» TASK TO CARRY OUT
Each line starting at the one that contains "glgC (SAMN02745134_01284, A0A1W1XBJ7)" and ending at the one that contains "glgA (SAMN02745134_01282, A0A1W1XC46)" must be returned exactly, and the rest of the listing is left out.

INFORMATION Block Start

Organism: Xiphophorus maculatus. Proteins placed by automatic annotation (unreviewed entries).

Member: glycogen(starch) synthase (EC 2.4.1.11). Genes: ENSXMAG00000011787.2 (M4ABI5), ENSXMAG00000024334.1 (A0A3B5Q4F3)
  [(1->4)-alpha-D-glucosyl](n) + UDP-alpha-D-glucose = [(1->4)-alpha-D-glucosyl](n+1) + UDP + H(+) [RHEA:18549]
Member: UTP--glucose-1-phosphate uridylyltransferase (EC 2.7.7.9). Genes: ENSXMAG00000005551.2 (M3ZTN3), ENSXMAG00000005887.2 (M3ZUM4)
  alpha-D-glucose 1-phosphate + UTP + H(+) = UDP-alpha-D-glucose + diphosphate [RHEA:19889]

Pathway: glycogen biosynthesis (glycan biosynthesis) in Xiphophorus maculatus.
Glycogen biosynthesis in Enterococcus hermanniensis

Class: Glycan biosynthesis. Proteins placed by automatic annotation (unreviewed entries).

Member: glucose-1-phosphate adenylyltransferase (EC 2.7.7.27). Genes: glgC (RV04_GL001026, A0A1L8TQY3)
  alpha-D-glucose 1-phosphate + ATP + H(+) = ADP-alpha-D-glucose + diphosphate [RHEA:12120]
Member: starch synthase (EC 2.4.1.21). Genes: glgA (RV04_GL001024, A0A1L8TQK8)
  [(1->4)-alpha-D-glucosyl](n) + ADP-alpha-D-glucose = [(1->4)-alpha-D-glucosyl](n+1) + ADP + H(+) [RHEA:18189]
Other members. Genes: RV04_GL001027 (A0A1L8TQK0)
Glycogen biosynthesis in Clostridium acidisoli DSM 12555

Class: Glycan biosynthesis. Proteins placed by automatic annotation (unreviewed entries).

Member: glucose-1-phosphate adenylyltransferase (EC 2.7.7.27). Genes: glgC (SAMN02745134_01284, A0A1W1XBJ7)
  alpha-D-glucose 1-phosphate + ATP + H(+) = ADP-alpha-D-glucose + diphosphate [RHEA:12120]
Member: starch synthase (EC 2.4.1.21). Genes: glgA (SAMN02745134_01282, A0A1W1XC46)
  [(1->4)-alpha-D-glucosyl](n) + ADP-alpha-D-glucose = [(1->4)-alpha-D-glucosyl](n+1) + ADP + H(+) [RHEA:18189]
Organism: Streptomyces triticirhizae. Proteins placed by automatic annotation (unreviewed entries).

Member: maltokinase (EC 2.7.1.175). Genes: EBN88_19670 (A0A3M2LIA3), EBN88_18210 (A0A3M2LSI9)
  D-maltose + ATP = alpha-maltose 1-phosphate + ADP + H(+) [RHEA:31915]
Other members. Genes: glgB (EBN88_18215, A0A3M2LK35)

Pathway: glycogen biosynthesis (glycan biosynthesis) in Streptomyces triticirhizae.
Glycogen biosynthesis in Chryseobacterium ureilyticum

Class: Glycan biosynthesis. Proteins placed by automatic annotation (unreviewed entries).

Member: starch synthase (EC 2.4.1.21). Genes: glgA (SAMN05421786_101874, A0A1N7KZL6)
  [(1->4)-alpha-D-glucosyl](n) + ADP-alpha-D-glucose = [(1->4)-alpha-D-glucosyl](n+1) + ADP + H(+) [RHEA:18189]
Other members. Genes: glgB (SAMN05421786_101873, A0A1N7KZH2)
Glycogen biosynthesis in Gemmatimonas phototrophica

Class: Glycan biosynthesis. Proteins placed by automatic annotation (unreviewed entries).

Member: glucose-1-phosphate adenylyltransferase (EC 2.7.7.27). Genes: glgC (GEMMAAP_16465, A0A143BNE9)
  alpha-D-glucose 1-phosphate + ATP + H(+) = ADP-alpha-D-glucose + diphosphate [RHEA:12120]
Member: starch synthase (EC 2.4.1.21). Genes: glgA (GEMMAAP_07495, A0A143BI64), glgA (GEMMAAP_16460, A0A143BMW3)
  [(1->4)-alpha-D-glucosyl](n) + ADP-alpha-D-glucose = [(1->4)-alpha-D-glucosyl](n+1) + ADP + H(+) [RHEA:18189]
MapMan bin: Photosynthesis > photophosphorylation > photosystem I > PS-I complex > component PsaK
Species: Durio zibethinus
Database: MapMan bin assignment (PLAZA 5.0)
Identifier: 1.1.4.2.11
Parent terms: is a Photosynthesis > photophosphorylation > photosystem I > PS-I complex

Genes assigned to this bin (3):
- Duzib132G0868
- Duzib248G0887
- Duzib052G0655
A KEGG organism pathway
Organism: Pyrobaculum islandicum (Prokaryotes > Archaea > Thermoproteota > Pyrobaculum)
Only part of this genome's gene assignments is listed here.

[Reactions]
D-Glucose 1-phosphate => dTDP-glucose. dTTP + D-Glucose 1-phosphate <=> Diphosphate + dTDP-glucose (R02328, EC 2.7.7.24). Catalysed by glucose-1-phosphate thymidylyltransferase: Pisl_0427.
D-Glucose 6-phosphate <=> 1D-myo-Inositol 3-phosphate (R07324, EC 5.5.1.4). Catalysed by myo-inositol-1-phosphate synthase: Pisl_1718.
1D-myo-Inositol 3-phosphate => myo-Inositol. 1D-myo-Inositol 3-phosphate + H2O <=> myo-Inositol + Orthophosphate (R01187, EC 3.1.3.25). Catalysed by myo-inositol-1(or 4)-monophosphatase: Pisl_0449.
D-Glucose => D-Glucose 6-phosphate. ATP + D-Glucose <=> ADP + D-Glucose 6-phosphate (R00299, EC 2.7.1.2). Catalysed by glucokinase: Pisl_0979.

This pathway is Streptomycin biosynthesis - Pyrobaculum islandicum.
KEGG pathway pis00521
Class: Metabolism > Biosynthesis of other secondary metabolites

INFORMATION Block End

» EXERCISE RESPONSE
Member: glucose-1-phosphate adenylyltransferase (EC 2.7.7.27). Genes: glgC (SAMN02745134_01284, A0A1W1XBJ7)
  alpha-D-glucose 1-phosphate + ATP + H(+) = ADP-alpha-D-glucose + diphosphate [RHEA:12120]
Member: starch synthase (EC 2.4.1.21). Genes: glgA (SAMN02745134_01282, A0A1W1XC46)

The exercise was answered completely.